Entries follow. Give back exactly the lines starting at the one containing "- Biotin =>" and ending at the one containing "Class: Metabolism > Metabolism", and no other lines.

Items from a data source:
##########

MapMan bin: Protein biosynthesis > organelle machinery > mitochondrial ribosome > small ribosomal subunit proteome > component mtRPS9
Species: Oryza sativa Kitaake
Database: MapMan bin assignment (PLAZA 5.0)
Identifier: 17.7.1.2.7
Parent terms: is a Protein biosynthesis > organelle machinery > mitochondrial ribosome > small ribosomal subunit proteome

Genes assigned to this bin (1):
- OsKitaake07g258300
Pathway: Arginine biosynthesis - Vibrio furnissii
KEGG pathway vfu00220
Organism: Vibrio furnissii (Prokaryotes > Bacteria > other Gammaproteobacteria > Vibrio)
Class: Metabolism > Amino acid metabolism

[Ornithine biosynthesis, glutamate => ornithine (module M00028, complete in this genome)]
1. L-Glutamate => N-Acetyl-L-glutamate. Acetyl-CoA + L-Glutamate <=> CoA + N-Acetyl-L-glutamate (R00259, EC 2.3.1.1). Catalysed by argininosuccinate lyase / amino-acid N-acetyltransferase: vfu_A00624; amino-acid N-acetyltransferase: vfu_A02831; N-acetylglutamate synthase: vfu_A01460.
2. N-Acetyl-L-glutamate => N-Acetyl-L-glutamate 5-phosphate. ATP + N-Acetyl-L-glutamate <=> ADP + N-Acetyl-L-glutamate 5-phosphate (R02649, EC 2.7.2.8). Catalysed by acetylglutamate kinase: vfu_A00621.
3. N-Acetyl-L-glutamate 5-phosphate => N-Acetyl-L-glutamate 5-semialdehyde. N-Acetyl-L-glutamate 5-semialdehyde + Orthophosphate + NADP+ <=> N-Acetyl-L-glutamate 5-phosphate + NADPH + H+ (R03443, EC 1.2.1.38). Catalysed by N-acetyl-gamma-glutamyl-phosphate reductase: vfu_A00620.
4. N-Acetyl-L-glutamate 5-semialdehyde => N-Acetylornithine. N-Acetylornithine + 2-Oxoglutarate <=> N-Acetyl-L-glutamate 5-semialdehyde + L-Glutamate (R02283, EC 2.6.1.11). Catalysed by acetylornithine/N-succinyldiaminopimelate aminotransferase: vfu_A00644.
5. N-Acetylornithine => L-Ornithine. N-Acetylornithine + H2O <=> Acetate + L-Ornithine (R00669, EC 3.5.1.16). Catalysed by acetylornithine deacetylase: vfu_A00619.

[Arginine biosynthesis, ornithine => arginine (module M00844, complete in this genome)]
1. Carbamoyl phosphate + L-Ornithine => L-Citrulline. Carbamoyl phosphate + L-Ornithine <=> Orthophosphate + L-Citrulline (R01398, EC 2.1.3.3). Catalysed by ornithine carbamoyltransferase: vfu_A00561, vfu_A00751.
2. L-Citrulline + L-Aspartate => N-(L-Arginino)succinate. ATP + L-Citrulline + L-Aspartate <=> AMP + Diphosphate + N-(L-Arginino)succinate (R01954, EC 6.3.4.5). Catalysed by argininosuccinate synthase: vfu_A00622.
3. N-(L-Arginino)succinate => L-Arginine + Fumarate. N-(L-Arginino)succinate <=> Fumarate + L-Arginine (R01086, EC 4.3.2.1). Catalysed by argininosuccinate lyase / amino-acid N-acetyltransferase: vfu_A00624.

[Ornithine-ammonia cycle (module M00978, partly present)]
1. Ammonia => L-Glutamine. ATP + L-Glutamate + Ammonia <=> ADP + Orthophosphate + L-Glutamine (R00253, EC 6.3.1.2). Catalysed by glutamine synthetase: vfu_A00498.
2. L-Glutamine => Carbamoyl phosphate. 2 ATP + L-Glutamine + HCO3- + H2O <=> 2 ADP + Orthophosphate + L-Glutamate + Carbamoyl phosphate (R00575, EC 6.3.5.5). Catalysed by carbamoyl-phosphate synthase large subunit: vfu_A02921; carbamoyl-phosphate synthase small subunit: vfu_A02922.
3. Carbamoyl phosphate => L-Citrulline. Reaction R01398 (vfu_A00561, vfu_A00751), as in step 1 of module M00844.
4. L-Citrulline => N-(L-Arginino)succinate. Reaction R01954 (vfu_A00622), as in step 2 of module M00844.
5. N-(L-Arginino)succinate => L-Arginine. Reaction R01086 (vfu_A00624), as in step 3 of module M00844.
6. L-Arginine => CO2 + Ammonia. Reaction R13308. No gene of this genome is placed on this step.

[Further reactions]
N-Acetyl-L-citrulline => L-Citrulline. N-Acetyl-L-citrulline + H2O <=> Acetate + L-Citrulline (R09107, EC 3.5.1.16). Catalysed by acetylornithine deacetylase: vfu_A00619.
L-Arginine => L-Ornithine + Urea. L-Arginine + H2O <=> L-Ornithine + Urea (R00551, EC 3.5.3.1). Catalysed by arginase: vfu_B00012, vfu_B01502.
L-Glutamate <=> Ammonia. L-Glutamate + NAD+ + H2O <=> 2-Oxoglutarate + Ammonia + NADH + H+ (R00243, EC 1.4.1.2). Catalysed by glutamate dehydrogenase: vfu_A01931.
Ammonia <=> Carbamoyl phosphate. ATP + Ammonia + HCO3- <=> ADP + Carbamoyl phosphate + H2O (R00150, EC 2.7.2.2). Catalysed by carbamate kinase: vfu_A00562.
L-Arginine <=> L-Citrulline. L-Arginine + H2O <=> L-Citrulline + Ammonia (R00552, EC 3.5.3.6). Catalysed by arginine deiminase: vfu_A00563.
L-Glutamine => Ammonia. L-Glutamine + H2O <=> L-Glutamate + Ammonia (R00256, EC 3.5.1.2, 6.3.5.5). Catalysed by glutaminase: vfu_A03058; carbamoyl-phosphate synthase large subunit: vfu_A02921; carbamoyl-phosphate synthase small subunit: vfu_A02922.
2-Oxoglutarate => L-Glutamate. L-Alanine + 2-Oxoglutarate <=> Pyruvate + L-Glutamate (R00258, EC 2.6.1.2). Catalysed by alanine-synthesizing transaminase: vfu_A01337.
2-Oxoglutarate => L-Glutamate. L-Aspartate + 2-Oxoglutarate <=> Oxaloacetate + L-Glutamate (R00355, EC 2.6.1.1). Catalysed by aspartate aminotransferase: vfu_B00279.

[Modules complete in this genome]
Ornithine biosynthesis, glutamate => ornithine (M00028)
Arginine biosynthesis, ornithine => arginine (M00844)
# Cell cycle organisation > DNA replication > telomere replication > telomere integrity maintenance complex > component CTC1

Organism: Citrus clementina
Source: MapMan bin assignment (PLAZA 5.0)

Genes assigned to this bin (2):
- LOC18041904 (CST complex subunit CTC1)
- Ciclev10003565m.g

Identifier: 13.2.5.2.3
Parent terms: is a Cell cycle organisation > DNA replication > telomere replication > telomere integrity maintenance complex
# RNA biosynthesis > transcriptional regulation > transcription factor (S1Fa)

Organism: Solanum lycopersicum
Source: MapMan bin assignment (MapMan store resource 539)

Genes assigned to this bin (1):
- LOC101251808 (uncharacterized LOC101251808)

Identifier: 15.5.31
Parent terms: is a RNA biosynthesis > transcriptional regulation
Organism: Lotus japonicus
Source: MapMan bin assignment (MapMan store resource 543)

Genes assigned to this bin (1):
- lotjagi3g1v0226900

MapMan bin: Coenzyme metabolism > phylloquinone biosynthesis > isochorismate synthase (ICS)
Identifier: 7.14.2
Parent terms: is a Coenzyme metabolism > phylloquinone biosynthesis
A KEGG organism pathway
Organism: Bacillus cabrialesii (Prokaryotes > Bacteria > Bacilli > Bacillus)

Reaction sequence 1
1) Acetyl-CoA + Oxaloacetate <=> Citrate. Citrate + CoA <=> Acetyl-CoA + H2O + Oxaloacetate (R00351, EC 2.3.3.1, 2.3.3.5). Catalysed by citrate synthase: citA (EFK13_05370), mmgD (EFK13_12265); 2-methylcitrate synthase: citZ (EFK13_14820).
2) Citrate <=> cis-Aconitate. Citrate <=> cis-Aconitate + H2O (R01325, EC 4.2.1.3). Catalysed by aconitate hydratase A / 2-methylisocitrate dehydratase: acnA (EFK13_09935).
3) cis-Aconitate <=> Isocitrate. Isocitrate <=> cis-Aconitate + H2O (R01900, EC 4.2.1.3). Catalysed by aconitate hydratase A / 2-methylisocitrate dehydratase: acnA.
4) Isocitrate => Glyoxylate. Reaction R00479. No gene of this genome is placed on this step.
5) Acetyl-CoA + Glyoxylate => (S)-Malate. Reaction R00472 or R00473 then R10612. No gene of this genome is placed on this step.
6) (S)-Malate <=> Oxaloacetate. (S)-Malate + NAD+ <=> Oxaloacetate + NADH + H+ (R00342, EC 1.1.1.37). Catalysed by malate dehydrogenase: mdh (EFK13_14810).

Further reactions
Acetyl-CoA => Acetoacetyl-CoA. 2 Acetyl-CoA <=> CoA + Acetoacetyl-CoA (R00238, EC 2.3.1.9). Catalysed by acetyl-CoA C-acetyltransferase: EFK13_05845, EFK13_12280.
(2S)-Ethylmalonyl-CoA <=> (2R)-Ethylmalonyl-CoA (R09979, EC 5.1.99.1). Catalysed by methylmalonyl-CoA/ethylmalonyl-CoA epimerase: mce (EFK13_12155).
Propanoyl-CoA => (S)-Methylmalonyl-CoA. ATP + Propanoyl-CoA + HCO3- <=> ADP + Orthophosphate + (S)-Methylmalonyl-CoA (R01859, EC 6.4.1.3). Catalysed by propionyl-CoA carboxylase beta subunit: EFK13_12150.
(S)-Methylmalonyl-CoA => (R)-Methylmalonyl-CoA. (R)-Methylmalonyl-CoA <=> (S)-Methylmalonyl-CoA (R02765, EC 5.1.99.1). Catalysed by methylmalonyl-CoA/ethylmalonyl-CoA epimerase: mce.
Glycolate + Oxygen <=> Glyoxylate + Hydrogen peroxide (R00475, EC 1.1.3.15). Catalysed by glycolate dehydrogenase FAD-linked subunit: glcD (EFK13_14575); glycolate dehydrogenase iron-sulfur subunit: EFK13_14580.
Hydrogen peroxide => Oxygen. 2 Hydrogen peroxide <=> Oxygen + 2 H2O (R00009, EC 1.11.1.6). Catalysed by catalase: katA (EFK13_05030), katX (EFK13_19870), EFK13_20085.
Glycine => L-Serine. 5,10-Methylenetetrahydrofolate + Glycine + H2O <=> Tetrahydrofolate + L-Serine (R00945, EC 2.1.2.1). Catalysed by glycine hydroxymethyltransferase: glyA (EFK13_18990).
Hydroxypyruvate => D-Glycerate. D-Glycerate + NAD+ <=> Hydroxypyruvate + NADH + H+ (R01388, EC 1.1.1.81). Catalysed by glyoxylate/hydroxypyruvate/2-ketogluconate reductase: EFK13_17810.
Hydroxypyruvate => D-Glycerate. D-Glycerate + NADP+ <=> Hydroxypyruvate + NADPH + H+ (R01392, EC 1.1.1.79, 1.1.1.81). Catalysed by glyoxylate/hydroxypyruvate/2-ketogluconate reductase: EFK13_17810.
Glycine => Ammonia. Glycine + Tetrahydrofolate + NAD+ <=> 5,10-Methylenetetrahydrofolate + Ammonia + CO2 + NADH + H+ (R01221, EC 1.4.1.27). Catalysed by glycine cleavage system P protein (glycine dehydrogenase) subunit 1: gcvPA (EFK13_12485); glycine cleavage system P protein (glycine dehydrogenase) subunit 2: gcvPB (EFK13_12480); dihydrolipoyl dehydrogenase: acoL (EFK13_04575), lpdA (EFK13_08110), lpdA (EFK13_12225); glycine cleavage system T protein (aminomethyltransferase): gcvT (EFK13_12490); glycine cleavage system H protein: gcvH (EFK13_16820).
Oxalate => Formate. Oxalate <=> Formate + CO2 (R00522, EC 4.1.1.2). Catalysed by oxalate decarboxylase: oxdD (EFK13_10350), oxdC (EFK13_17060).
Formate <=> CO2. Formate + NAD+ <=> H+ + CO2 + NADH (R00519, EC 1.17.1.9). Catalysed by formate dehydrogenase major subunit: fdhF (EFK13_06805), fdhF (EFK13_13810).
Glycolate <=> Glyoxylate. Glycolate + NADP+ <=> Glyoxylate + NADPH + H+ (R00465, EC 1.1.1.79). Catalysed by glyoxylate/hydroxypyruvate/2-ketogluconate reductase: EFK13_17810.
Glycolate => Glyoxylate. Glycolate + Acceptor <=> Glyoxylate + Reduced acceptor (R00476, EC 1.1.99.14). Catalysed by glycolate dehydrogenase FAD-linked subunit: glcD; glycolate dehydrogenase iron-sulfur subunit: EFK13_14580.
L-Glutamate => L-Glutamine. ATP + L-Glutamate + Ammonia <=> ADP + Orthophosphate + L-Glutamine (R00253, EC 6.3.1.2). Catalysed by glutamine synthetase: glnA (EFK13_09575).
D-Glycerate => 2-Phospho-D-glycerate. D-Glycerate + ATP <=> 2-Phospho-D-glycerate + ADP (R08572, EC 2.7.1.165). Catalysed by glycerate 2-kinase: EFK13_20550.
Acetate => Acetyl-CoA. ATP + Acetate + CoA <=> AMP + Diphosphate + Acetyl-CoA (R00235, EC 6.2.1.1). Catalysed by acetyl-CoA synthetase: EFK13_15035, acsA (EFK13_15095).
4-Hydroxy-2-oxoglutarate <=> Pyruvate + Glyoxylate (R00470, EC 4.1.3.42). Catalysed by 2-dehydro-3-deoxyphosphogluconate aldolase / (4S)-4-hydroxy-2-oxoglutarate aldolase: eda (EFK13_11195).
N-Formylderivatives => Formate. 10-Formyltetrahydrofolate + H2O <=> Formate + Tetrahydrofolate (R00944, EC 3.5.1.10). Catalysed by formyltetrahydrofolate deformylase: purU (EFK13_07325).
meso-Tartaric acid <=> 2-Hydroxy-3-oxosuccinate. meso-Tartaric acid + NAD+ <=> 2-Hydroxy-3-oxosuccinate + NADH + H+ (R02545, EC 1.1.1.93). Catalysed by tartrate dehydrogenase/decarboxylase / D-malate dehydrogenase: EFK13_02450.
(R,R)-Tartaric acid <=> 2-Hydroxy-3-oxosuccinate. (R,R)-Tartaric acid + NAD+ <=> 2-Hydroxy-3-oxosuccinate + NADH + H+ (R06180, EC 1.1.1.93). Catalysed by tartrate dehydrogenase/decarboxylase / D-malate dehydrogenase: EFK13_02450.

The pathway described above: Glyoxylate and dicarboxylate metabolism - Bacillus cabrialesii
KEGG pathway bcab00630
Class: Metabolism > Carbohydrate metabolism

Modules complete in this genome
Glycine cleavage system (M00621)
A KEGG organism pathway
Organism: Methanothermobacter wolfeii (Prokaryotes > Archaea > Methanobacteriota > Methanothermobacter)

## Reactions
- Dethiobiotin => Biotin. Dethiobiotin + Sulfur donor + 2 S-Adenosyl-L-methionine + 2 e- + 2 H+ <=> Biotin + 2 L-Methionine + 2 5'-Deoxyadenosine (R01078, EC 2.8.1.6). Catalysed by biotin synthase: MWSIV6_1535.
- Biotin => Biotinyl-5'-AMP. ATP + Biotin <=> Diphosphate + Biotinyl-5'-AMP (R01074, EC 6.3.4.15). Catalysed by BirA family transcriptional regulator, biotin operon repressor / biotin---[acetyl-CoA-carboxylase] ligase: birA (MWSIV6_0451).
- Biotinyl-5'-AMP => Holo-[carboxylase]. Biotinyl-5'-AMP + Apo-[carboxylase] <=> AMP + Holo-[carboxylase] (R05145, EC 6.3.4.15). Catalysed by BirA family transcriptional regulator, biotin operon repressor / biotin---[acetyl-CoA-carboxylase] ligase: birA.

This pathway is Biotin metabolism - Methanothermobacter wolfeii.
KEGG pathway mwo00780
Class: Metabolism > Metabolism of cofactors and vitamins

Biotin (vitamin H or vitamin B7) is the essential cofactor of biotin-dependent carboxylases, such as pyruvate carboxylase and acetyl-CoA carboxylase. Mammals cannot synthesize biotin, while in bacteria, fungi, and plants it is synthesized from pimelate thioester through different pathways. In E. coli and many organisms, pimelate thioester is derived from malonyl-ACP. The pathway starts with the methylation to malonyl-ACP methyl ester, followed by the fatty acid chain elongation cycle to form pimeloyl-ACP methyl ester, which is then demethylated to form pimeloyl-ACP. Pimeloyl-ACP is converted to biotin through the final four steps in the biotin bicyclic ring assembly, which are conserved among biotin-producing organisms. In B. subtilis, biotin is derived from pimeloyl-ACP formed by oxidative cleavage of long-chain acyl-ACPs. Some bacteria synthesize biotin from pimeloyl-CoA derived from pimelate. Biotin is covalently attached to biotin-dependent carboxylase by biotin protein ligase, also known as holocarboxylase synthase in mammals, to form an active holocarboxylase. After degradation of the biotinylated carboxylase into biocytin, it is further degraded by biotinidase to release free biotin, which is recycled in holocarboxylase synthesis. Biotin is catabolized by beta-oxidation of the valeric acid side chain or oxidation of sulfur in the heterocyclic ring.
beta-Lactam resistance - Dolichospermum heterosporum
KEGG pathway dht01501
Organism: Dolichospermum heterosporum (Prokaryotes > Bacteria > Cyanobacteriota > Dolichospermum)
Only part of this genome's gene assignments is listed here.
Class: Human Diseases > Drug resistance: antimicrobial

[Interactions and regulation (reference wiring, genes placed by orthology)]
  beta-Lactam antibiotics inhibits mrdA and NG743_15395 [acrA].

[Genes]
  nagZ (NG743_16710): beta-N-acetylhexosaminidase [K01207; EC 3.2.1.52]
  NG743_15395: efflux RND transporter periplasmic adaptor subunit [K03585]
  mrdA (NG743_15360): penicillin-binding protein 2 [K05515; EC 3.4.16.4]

##########

→ Answer space:
- Biotin => Biotinyl-5'-AMP. ATP + Biotin <=> Diphosphate + Biotinyl-5'-AMP (R01074, EC 6.3.4.15). Catalysed by BirA family transcriptional regulator, biotin operon repressor / biotin---[acetyl-CoA-carboxylase] ligase: birA (MWSIV6_0451).
- Biotinyl-5'-AMP => Holo-[carboxylase]. Biotinyl-5'-AMP + Apo-[carboxylase] <=> AMP + Holo-[carboxylase] (R05145, EC 6.3.4.15). Catalysed by BirA family transcriptional regulator, biotin operon repressor / biotin---[acetyl-CoA-carboxylase] ligase: birA.

This pathway is Biotin metabolism - Methanothermobacter wolfeii.
KEGG pathway mwo00780
Class: Metabolism > Metabolism of cofactors and vitamins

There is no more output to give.